Items from a data source:
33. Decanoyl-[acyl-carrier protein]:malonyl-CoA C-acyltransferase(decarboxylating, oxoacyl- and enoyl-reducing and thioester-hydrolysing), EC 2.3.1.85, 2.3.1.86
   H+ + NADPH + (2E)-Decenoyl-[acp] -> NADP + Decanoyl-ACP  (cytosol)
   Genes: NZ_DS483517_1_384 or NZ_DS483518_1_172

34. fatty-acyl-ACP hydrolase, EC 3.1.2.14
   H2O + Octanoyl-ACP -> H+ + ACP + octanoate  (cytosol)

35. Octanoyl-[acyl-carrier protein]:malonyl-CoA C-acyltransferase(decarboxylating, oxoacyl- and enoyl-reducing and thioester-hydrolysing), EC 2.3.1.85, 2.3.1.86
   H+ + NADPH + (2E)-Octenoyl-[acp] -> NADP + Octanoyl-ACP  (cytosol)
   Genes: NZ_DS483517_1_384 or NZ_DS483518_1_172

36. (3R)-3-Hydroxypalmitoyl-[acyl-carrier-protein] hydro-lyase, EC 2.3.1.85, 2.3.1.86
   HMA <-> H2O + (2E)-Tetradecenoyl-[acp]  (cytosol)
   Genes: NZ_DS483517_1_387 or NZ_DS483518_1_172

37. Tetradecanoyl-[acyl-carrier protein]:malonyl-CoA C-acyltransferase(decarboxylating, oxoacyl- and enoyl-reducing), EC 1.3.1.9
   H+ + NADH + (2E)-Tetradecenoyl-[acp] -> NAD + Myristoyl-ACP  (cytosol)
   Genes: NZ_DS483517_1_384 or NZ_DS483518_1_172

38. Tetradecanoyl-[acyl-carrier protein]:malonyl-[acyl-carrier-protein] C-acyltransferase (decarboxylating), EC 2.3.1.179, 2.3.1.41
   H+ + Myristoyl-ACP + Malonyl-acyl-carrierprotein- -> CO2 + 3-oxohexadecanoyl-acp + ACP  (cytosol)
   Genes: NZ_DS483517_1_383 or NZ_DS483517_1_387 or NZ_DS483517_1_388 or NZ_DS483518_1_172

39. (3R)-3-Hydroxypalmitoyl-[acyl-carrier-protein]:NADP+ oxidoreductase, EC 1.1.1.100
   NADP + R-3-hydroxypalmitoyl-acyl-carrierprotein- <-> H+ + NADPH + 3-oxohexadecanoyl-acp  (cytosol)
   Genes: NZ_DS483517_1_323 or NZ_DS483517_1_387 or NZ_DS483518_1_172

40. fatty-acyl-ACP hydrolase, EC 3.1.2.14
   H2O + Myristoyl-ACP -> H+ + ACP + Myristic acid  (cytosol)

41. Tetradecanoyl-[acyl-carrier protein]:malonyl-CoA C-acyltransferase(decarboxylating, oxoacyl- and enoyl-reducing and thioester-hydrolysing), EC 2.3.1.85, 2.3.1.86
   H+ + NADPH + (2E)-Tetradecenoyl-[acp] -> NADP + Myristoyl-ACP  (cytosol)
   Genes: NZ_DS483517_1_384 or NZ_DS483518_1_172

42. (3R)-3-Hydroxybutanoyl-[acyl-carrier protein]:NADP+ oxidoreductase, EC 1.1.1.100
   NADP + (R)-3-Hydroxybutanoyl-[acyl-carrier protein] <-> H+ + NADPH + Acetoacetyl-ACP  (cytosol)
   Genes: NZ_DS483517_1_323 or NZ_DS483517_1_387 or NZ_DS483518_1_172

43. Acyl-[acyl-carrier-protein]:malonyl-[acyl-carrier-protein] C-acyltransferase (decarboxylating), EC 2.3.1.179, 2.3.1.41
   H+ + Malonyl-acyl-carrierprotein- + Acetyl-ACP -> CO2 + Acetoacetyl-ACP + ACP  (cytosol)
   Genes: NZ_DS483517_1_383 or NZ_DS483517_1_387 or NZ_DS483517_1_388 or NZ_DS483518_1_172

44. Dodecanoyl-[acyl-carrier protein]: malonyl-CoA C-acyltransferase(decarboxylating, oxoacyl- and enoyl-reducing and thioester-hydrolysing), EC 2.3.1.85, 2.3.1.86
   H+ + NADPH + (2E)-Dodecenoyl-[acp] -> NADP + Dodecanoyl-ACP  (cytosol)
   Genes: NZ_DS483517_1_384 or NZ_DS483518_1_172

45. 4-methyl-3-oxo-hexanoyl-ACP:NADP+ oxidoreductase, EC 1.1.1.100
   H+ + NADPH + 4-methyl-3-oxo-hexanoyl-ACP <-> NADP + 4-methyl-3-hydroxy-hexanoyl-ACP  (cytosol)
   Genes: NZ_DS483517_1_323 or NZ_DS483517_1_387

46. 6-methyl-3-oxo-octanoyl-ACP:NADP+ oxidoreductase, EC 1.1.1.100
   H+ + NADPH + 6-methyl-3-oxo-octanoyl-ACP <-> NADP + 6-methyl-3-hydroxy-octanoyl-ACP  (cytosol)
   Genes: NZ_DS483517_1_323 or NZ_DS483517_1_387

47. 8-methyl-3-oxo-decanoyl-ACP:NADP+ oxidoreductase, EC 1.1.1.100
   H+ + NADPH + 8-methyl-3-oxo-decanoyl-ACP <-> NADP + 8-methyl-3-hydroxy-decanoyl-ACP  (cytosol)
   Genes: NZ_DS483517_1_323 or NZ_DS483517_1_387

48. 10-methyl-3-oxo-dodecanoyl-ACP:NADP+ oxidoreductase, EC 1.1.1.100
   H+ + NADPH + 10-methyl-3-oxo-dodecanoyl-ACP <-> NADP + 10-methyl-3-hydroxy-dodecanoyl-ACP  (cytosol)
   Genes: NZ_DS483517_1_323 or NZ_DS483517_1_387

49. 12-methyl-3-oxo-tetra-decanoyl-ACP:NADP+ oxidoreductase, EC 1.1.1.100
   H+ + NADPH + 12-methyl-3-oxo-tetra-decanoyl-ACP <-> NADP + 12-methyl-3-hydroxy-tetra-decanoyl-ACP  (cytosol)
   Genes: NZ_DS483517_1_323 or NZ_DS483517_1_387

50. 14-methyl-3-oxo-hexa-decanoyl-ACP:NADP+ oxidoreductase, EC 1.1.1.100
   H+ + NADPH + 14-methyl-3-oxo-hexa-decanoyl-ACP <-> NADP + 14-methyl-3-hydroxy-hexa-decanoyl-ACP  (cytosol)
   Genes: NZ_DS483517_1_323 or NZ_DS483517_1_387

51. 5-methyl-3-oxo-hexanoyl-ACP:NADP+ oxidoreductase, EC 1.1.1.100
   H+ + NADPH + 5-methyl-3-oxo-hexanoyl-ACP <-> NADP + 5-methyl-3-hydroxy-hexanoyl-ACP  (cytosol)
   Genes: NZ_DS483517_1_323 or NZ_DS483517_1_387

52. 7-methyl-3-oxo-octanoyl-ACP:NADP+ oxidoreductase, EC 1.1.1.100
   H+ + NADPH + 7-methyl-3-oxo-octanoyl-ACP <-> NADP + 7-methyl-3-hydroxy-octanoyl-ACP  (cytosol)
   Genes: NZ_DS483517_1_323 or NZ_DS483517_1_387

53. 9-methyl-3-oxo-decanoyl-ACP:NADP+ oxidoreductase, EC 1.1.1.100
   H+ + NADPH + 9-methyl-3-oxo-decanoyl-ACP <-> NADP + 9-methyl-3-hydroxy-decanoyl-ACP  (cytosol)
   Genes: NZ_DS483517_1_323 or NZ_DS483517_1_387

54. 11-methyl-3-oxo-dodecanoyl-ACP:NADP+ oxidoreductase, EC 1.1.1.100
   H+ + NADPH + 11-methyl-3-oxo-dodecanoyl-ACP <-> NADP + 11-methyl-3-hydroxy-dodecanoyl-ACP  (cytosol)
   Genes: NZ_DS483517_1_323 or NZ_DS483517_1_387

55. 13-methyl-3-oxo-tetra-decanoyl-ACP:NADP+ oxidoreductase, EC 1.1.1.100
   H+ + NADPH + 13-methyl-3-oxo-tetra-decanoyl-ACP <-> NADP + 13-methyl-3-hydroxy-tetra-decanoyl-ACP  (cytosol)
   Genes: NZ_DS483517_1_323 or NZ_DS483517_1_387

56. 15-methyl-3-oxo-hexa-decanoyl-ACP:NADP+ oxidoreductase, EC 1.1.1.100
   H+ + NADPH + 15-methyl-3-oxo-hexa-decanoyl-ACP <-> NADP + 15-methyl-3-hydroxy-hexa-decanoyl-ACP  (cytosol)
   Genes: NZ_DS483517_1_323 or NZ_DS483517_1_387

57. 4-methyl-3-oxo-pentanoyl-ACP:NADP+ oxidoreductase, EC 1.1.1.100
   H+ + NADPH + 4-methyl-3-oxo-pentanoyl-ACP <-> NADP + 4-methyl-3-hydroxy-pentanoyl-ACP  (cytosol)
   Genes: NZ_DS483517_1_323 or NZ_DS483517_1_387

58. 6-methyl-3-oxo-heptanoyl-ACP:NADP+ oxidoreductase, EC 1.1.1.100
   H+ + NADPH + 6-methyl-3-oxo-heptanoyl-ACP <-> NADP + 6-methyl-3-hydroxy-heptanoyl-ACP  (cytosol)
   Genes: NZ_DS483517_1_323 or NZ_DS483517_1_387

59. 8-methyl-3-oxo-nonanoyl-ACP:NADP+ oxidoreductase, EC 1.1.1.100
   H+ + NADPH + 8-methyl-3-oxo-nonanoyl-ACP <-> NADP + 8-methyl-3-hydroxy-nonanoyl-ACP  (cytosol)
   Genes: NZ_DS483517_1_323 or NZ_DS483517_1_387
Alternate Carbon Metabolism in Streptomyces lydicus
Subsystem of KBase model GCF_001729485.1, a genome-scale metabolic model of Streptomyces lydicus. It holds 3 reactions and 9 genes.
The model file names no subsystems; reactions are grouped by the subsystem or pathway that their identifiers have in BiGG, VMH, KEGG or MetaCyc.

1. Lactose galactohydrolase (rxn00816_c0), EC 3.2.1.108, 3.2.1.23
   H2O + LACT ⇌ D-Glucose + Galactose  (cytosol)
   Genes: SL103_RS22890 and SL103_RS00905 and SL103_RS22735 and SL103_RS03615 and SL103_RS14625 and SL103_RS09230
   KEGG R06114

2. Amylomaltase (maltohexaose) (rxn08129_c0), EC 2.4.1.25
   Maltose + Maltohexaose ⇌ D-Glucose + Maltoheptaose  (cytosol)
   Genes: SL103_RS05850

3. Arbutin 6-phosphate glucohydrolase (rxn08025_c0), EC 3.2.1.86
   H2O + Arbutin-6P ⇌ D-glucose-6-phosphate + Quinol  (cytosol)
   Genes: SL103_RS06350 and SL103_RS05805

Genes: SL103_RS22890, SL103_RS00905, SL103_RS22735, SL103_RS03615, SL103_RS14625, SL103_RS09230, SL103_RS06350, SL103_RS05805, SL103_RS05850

> Required work
Copy the lines above that hold the word "Myristoyl".

> Written answer
   H+ + NADH + (2E)-Tetradecenoyl-[acp] -> NAD + Myristoyl-ACP  (cytosol)
   H+ + Myristoyl-ACP + Malonyl-acyl-carrierprotein- -> CO2 + 3-oxohexadecanoyl-acp + ACP  (cytosol)
   H2O + Myristoyl-ACP -> H+ + ACP + Myristic acid  (cytosol)
   H+ + NADPH + (2E)-Tetradecenoyl-[acp] -> NADP + Myristoyl-ACP  (cytosol)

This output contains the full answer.